## [Instructions to follow]
Copy every line of the entries that has the string "beta" in it.

■ ■ ■ ■

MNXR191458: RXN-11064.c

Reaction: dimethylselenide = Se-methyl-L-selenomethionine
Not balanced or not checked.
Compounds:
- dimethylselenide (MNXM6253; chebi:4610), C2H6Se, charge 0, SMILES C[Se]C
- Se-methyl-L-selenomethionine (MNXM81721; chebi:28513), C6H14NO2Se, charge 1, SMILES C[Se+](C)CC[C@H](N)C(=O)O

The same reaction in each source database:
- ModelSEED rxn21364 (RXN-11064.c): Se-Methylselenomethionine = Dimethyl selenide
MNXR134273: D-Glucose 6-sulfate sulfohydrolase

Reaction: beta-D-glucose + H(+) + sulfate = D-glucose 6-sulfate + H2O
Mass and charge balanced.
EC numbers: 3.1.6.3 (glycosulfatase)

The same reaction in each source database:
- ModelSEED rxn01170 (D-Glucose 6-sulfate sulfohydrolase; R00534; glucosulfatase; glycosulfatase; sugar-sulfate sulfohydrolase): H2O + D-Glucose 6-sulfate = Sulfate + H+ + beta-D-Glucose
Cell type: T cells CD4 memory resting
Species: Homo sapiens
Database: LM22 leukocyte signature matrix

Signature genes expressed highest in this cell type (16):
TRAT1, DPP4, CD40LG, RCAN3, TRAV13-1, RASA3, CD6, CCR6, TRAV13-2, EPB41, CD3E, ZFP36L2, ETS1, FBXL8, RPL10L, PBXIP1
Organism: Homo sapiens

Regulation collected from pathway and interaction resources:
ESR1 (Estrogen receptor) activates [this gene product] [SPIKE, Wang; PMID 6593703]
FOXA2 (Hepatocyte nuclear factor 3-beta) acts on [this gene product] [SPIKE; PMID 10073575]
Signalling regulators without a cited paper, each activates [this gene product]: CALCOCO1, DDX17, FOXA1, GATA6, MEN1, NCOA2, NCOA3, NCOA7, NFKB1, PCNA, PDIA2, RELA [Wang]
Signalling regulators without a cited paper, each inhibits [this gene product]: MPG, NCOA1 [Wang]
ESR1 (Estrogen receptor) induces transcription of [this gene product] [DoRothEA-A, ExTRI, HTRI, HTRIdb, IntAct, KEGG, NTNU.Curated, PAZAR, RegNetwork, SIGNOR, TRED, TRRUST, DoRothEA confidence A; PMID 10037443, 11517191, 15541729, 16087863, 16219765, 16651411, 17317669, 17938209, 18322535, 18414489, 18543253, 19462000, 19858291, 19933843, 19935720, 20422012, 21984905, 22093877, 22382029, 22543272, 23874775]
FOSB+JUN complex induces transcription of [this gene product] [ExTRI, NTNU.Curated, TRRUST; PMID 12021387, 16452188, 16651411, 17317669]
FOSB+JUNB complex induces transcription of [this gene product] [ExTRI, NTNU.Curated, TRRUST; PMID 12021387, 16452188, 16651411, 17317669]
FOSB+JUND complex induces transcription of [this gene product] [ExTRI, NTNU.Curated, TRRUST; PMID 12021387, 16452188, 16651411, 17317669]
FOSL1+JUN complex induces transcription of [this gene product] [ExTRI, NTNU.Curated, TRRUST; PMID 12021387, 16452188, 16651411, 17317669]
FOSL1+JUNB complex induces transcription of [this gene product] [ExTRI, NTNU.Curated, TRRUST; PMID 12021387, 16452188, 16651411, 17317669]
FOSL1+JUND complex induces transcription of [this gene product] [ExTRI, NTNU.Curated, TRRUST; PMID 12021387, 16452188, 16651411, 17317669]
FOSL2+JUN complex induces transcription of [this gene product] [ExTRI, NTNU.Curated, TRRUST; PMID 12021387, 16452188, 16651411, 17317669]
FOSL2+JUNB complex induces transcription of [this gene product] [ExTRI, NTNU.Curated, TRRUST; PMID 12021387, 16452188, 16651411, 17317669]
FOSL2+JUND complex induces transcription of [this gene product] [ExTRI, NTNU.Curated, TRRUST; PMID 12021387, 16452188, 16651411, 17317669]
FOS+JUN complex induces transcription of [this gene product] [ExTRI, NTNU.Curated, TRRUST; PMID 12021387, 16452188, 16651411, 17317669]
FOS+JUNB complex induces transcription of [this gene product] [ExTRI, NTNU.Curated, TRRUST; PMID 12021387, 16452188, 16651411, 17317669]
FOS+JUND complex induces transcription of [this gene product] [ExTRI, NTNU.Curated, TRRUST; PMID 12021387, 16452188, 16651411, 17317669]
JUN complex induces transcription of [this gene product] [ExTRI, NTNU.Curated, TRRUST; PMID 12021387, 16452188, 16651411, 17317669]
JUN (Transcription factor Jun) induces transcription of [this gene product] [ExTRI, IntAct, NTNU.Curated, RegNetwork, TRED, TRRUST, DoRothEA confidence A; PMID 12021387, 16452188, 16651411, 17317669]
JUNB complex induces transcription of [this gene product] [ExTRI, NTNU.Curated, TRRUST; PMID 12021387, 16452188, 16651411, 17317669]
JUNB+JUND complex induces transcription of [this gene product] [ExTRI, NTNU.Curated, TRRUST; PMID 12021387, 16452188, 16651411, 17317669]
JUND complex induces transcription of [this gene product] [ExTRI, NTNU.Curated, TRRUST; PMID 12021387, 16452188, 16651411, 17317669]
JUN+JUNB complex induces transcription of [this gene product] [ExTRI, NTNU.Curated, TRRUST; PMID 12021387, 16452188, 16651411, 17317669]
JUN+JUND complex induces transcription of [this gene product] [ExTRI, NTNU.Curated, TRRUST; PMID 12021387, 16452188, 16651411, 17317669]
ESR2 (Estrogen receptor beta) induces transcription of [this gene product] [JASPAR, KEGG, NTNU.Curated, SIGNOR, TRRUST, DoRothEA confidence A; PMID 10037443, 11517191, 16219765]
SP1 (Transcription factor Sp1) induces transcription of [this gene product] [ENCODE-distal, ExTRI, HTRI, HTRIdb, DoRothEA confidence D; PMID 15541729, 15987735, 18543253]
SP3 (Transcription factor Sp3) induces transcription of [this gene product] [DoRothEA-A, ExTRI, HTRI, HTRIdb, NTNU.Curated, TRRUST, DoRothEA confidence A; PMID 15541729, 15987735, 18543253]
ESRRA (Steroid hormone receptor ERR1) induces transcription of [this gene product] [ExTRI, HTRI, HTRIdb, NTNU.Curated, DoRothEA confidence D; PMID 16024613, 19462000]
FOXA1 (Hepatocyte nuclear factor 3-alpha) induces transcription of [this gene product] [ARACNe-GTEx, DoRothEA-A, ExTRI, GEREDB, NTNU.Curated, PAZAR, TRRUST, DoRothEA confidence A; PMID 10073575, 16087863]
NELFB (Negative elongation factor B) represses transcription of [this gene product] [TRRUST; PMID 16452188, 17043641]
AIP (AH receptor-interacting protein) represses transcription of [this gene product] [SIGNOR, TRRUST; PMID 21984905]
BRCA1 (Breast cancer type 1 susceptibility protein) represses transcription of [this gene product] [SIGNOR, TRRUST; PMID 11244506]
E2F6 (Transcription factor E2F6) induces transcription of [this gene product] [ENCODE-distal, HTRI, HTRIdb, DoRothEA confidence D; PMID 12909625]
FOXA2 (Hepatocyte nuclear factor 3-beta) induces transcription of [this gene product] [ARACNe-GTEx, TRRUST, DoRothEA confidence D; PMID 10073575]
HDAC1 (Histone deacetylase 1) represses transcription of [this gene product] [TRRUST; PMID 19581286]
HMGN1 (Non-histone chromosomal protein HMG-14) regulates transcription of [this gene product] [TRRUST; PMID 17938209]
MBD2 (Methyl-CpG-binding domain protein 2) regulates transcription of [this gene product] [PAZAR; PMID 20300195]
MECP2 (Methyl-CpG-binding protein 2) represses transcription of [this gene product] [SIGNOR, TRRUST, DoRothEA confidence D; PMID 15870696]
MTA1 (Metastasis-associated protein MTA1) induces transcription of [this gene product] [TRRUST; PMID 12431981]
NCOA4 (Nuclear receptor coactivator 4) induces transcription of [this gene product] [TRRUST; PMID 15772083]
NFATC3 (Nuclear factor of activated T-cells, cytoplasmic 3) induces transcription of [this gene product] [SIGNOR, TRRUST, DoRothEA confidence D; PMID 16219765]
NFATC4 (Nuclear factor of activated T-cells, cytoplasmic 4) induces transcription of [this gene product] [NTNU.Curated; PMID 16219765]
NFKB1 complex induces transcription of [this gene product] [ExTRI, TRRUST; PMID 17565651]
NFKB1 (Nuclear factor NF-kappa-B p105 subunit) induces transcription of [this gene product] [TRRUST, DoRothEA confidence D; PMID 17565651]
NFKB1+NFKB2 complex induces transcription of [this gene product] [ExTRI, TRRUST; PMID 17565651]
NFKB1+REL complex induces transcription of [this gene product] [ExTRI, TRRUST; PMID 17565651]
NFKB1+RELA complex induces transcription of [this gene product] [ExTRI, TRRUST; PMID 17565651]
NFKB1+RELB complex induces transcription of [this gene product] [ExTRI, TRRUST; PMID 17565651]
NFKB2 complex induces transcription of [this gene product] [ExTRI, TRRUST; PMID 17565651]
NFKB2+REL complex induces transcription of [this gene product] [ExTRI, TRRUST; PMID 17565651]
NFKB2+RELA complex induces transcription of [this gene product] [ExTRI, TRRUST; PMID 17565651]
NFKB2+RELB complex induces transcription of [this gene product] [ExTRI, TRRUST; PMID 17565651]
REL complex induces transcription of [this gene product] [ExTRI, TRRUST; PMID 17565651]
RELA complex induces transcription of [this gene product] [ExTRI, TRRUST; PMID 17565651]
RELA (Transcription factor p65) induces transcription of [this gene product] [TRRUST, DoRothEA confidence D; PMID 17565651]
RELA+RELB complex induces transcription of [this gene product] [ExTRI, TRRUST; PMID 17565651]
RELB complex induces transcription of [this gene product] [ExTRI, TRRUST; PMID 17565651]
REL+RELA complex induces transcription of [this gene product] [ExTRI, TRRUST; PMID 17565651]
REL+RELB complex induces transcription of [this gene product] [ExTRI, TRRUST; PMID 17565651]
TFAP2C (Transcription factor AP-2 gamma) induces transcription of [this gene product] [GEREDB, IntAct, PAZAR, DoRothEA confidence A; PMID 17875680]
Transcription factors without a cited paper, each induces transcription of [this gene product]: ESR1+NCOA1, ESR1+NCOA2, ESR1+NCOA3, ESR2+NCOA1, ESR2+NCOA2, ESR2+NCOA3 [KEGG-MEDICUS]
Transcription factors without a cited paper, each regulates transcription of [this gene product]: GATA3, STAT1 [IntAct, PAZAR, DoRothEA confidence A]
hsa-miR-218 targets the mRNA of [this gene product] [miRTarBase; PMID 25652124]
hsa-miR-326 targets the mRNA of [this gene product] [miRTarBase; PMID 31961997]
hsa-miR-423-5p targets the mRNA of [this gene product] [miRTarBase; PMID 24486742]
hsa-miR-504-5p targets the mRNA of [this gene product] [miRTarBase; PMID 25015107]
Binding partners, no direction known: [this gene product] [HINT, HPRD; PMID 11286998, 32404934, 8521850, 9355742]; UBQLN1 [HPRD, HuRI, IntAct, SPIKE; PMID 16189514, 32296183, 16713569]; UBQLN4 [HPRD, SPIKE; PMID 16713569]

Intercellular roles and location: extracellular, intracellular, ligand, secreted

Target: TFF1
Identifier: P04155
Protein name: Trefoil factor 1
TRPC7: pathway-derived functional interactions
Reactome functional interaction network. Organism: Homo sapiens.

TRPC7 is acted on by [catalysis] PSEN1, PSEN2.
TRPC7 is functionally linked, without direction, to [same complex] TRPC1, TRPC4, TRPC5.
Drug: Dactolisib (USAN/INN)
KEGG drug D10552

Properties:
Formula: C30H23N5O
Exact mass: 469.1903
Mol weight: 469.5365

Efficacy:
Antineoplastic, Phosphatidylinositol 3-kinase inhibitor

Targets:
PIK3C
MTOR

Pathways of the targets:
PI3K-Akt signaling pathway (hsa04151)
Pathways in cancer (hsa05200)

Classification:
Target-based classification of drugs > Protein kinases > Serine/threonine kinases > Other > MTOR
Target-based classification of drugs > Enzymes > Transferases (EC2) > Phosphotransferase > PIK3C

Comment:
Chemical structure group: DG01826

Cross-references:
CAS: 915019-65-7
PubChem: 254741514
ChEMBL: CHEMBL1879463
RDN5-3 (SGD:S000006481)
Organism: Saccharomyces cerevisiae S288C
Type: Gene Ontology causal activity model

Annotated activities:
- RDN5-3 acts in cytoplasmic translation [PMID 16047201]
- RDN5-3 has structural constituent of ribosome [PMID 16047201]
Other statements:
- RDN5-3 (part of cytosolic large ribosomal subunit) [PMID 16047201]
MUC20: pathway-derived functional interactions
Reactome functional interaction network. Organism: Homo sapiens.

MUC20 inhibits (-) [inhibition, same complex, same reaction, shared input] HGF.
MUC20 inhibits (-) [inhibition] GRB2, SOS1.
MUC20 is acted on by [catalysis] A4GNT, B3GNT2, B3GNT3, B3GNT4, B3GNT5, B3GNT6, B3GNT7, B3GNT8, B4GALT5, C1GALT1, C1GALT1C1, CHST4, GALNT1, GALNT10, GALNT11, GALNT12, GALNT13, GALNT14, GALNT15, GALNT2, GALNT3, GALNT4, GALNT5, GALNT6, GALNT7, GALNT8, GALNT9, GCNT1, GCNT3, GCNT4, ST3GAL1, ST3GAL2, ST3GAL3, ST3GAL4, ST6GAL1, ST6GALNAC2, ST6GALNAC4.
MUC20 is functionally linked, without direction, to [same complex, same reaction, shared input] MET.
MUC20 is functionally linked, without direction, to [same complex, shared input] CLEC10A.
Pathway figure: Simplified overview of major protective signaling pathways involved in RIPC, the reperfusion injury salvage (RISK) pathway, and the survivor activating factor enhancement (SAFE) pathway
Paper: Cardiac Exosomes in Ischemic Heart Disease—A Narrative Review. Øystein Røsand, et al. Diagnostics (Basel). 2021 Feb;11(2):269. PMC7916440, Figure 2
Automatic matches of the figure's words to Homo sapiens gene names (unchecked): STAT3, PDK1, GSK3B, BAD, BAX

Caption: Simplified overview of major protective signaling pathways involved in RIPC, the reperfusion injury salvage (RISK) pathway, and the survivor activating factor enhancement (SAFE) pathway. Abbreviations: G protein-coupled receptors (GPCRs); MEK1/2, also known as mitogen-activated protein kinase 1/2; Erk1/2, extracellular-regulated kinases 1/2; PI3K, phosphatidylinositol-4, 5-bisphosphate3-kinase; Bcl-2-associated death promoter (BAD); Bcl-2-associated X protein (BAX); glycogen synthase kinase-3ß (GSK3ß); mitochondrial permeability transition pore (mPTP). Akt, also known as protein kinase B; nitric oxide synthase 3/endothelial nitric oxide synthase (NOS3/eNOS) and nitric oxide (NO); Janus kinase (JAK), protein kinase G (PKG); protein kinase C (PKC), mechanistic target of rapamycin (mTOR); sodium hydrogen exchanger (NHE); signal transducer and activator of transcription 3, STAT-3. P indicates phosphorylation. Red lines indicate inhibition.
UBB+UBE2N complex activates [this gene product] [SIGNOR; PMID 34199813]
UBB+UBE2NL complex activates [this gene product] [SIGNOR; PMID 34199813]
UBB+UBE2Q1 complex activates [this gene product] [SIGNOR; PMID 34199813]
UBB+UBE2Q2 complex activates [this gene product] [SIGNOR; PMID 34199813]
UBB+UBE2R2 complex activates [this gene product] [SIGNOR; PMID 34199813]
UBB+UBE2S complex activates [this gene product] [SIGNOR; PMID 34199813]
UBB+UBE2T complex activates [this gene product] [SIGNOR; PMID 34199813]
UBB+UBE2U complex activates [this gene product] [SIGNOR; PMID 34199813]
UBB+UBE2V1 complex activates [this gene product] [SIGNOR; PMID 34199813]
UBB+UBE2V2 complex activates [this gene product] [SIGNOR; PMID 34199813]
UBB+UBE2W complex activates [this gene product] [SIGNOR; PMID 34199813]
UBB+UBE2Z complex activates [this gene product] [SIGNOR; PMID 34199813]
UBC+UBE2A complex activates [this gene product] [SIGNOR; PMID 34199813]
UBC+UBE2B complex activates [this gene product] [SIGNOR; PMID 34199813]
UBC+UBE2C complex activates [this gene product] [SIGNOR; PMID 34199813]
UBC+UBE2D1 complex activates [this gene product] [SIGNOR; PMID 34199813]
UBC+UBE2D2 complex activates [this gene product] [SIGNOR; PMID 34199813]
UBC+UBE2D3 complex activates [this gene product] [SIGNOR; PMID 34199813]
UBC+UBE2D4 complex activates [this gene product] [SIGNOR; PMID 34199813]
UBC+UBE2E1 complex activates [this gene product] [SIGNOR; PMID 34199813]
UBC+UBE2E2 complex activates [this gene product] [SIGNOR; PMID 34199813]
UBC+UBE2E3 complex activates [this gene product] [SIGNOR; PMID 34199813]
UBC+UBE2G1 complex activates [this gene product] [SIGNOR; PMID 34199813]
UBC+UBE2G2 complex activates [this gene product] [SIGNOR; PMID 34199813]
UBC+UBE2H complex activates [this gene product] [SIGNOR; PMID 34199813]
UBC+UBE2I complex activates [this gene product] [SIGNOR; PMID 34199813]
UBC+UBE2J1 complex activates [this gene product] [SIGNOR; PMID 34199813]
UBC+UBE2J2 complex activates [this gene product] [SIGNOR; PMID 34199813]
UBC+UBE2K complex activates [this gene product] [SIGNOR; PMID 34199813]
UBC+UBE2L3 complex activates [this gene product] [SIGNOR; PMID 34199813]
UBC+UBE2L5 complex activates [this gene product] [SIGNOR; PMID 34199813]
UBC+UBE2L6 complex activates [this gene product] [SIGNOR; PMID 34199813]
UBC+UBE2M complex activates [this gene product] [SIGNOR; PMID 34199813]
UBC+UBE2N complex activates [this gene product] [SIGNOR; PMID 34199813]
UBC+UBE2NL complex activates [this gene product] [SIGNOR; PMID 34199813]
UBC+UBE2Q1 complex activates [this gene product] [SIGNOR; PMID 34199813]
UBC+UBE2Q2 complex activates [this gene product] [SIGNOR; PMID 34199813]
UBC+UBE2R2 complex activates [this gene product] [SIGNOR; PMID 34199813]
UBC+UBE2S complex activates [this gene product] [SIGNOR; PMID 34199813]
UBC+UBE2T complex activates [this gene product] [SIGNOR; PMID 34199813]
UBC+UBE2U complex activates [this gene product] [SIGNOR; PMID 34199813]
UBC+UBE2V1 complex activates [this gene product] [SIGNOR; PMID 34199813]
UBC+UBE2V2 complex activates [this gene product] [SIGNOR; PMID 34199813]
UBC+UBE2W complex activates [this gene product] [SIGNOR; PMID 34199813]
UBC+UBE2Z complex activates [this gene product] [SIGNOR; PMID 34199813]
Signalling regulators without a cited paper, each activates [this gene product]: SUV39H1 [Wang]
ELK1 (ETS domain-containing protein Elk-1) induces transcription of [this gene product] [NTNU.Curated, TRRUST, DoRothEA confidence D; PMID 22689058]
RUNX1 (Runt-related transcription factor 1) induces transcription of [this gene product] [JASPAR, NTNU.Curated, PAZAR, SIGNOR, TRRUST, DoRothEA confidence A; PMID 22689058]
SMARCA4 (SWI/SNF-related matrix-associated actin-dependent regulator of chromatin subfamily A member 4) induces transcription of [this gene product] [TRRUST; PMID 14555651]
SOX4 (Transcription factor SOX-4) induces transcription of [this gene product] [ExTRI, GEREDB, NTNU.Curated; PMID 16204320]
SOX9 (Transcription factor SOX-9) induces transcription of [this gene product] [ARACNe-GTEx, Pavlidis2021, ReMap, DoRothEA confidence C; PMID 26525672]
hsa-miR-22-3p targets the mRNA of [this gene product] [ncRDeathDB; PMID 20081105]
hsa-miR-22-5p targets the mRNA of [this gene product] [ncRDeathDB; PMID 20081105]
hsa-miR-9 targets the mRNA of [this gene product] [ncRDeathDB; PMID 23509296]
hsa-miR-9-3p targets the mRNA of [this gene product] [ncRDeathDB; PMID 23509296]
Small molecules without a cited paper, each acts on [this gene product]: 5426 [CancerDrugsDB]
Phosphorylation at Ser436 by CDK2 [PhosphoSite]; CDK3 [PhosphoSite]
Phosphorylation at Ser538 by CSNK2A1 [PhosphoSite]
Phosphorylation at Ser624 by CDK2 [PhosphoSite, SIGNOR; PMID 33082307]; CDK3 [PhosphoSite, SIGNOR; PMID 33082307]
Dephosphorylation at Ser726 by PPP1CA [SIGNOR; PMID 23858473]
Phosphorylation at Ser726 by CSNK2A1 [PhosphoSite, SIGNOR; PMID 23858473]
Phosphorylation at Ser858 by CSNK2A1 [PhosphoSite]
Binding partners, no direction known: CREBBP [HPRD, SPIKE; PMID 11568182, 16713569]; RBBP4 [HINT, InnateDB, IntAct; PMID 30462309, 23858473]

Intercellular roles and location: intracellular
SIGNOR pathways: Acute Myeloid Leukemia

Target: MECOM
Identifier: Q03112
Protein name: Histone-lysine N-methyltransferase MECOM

■ ■ ■ ■

## [Answer to the problem]
Reaction: beta-D-glucose + H(+) + sulfate = D-glucose 6-sulfate + H2O
- ModelSEED rxn01170 (D-Glucose 6-sulfate sulfohydrolase; R00534; glucosulfatase; glycosulfatase; sugar-sulfate sulfohydrolase): H2O + D-Glucose 6-sulfate = Sulfate + H+ + beta-D-Glucose
FOXA2 (Hepatocyte nuclear factor 3-beta) acts on [this gene product] [SPIKE; PMID 10073575]
ESR2 (Estrogen receptor beta) induces transcription of [this gene product] [JASPAR, KEGG, NTNU.Curated, SIGNOR, TRRUST, DoRothEA confidence A; PMID 10037443, 11517191, 16219765]
FOXA2 (Hepatocyte nuclear factor 3-beta) induces transcription of [this gene product] [ARACNe-GTEx, TRRUST, DoRothEA confidence D; PMID 10073575]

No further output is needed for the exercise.